'''
Paper: PMC11402164
Gene lists read by software from the paper's tables and supplementary files (Rummagene). Names were converted to human gene symbols, whatever the organism studied; row order is not kept.

Column: mmc1.docx-1-Name_human
Genes (23): NFE2L2, GCLM, ACACB, SLC40A1, GSS, SLC7A11, CHAC1, STEAP3, SLC3A2, FTH1, GCLC, STIM1, GPX4, ALOX15, PTGS2, LPCAT3, ACACA, ACSL4, FTL, ABCC3, ABCC4, TFRC, AIFM2
Paper: PMC2710532
Source: Rummagene, which extracts columns of genes from supplementary tables. Genes are given as human symbols even where the study used another organism, and not in the table's order.

Column: v1.xml-Table_1-Protein_b
Genes (6): HMGB1, HMGB2, HMGB3, PARP1, PRKDC, UBTF

Column: v1.xml-Table_2-Protein_a
Genes (5): HMGB1, HMGB3, PARP1, PRKDC, RPA1

Column: v1.xml-Table_3-Protein_a
Genes (14): DDB1, HLTF, HMGB1, HMGB2, HMGB3, PARP1, PRKDC, RFC1, RFC2, SMARCA4, SMARCC2, SUPT16H, UBTF, YBX1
'''
> What is needed:
The lines above, from the first through the one containing "Column: mmc1.docx-1-Name_human", must be restated word for word, with nothing added.

> Reply:
Paper: PMC11402164
Gene lists read by software from the paper's tables and supplementary files (Rummagene). Names were converted to human gene symbols, whatever the organism studied; row order is not kept.

Column: mmc1.docx-1-Name_human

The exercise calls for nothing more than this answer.